In the amusement park that is financial markets, each asset class has a few favorite rides. When the place is packed, it’s tough for any given asset class to take too many turns on any given ride within a certain amount of time. A big old rally is the bond market’s favorite ride, but an ample supply of warm bodies at trade desks often serves to limit how often they can take that ride without good reason.
But the theme park was much less crowded today as warm bodies are increasingly out of the office for an extended weekend thanks to an early close tomorrow and full closure on the 4th. Shorter lines means those left in the park have their run of the place. Even if this wasn’t the underlying motivation for today’s gains, it definitely made those gains bigger than they otherwise would be (see this primer for more background).
Underlying motivation is a tough sell today because the best case to be made is for Bank of England president Carney’s dovish speech. The catch is that British markets reacted to that speech almost completely before US Treasuries even began to move in the same direction. So sure… if you step back far enough to ignore the minute-to-minute comparisons, you might conclude that Treasuries were led lower by British yields, but it’s really hard to prove that scientifically once the microscope gets involved.

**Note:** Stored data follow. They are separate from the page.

Pathway: Purine metabolism - Candidatus Phytoplasma ziziphi
KEGG pathway pzi00230
Organism: Candidatus Phytoplasma ziziphi (Prokaryotes > Bacteria > Mycoplasmatota > Phytoplasma)
Class: Metabolism > Nucleotide metabolism

## Reactions
  AMP <=> ADP. ATP + AMP <=> 2 ADP (R00127, EC 2.7.4.3). Catalysed by adenylate kinase: CWO85_00595.
  GMP <=> GDP. ATP + GMP <=> ADP + GDP (R00332, EC 2.7.4.8). Catalysed by guanylate kinase: CWO85_00170.
  dAMP <=> dADP. ATP + dAMP <=> ADP + dADP (R01547, EC 2.7.4.3). Catalysed by adenylate kinase: CWO85_00595.
  ADP => dADP. dADP + Thioredoxin disulfide + H2O <=> Thioredoxin + ADP (R02017, EC 1.17.4.1). Catalysed by ribonucleoside-diphosphate reductase alpha chain: CWO85_01355.
  GDP => dGDP. dGDP + Thioredoxin disulfide + H2O <=> GDP + Thioredoxin (R02019, EC 1.17.4.1). Catalysed by ribonucleoside-diphosphate reductase alpha chain: CWO85_01355.
  dGMP <=> dGDP. ATP + dGMP <=> ADP + dGDP (R02090, EC 2.7.4.8). Catalysed by guanylate kinase: CWO85_00170.
  dZMP => dZDP. dZMP + ATP <=> dZDP + ADP (R12852, EC 2.7.4.8). Catalysed by guanylate kinase: CWO85_00170.
  GTP => Guanosine 3'-diphosphate 5'-triphosphate. ATP + GTP <=> AMP + Guanosine 3'-diphosphate 5'-triphosphate (R00429, EC 2.7.6.5). Catalysed by GTP diphosphokinase / guanosine-3',5'-bis(diphosphate) 3'-diphosphatase: CWO85_01890.
  Guanosine 3',5'-bis(diphosphate) <=> GDP. Guanosine 3',5'-bis(diphosphate) + H2O <=> GDP + Diphosphate (R00336, EC 3.1.7.2). Catalysed by GTP diphosphokinase / guanosine-3',5'-bis(diphosphate) 3'-diphosphatase: CWO85_01890.
  2',3'-Cyclic AMP => 3'-AMP. 2',3'-Cyclic AMP + H2O <=> 3'-AMP (R03537, EC 3.1.4.16). Catalysed by 2',3'-cyclic-nucleotide 2'-phosphodiesterase: CWO85_02955.
  2',3'-Cyclic GMP => Guanosine 3'-phosphate. 2',3'-Cyclic GMP + H2O <=> Guanosine 3'-phosphate (R05135, EC 3.1.4.16). Catalysed by 2',3'-cyclic-nucleotide 2'-phosphodiesterase: CWO85_02955.
AGORA2 Lactobacillus fermentum 28 3 CHN: Nucleotide salvage pathway
Organism: Lactobacillus fermentum 28 3 CHN
4 reactions and 9 genes.
Reactions are grouped by the subsystem they have in other AGORA2 strains.

1. Adenine Phosphoribosyltransferase (ADPT), EC 2.4.2.7, 2.4.2.8
   Adenine + 5-Phospho-alpha-D-ribose 1-diphosphate => AMP + Diphosphate  (cytoplasm)
   Genes: HMPREF0513_RS08570 or WP_003684874.1 or FA028_RS07905 or HMPREF0513_RS00485

2. Guanine Phosphoribosyltransferase (GUAPRT), EC 2.4.2.22, 2.4.2.7, 2.4.2.8
   Guanine + 5-Phospho-alpha-D-ribose 1-diphosphate => GMP + Diphosphate  (cytoplasm)
   Genes: HMPREF0513_RS09060

3. Hypoxanthine Phosphoribosyltransferase (Hypoxanthine) (HXPRT), EC 2.4.2.8
   Hypoxanthine + 5-Phospho-alpha-D-ribose 1-diphosphate => IMP + Diphosphate  (cytoplasm)
   Genes: HMPREF0513_RS09060

4. uracil phosphoribosyltransferase (UPPRT), EC 2.4.2.9
   5-Phospho-alpha-D-ribose 1-diphosphate + uracil => Diphosphate + UMP  (cytoplasm)
   Genes: HMPREF0513_RS03000 and (HMPREF0513_RS03000 or WP_004563109.1 or HMPREF0513_RS06625 or upp)

Genes: HMPREF0513_RS08570, WP_003684874.1, FA028_RS07905, HMPREF0513_RS00485, HMPREF0513_RS09060, HMPREF0513_RS03000, WP_004563109.1, HMPREF0513_RS06625, upp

Either way, none of the gains changed the bigger picture, wherein yields have been range-bound between the same highs and lows since Fed day (June 19). That will likely change after Friday’s NFP if not by tomorrow afternoon. If it changes tomorrow, however, it would require ADP and ISM to come out weaker than expected. Otherwise, yields would likely retreat back into the prevailing range to wait for NFP on the other side of the holiday.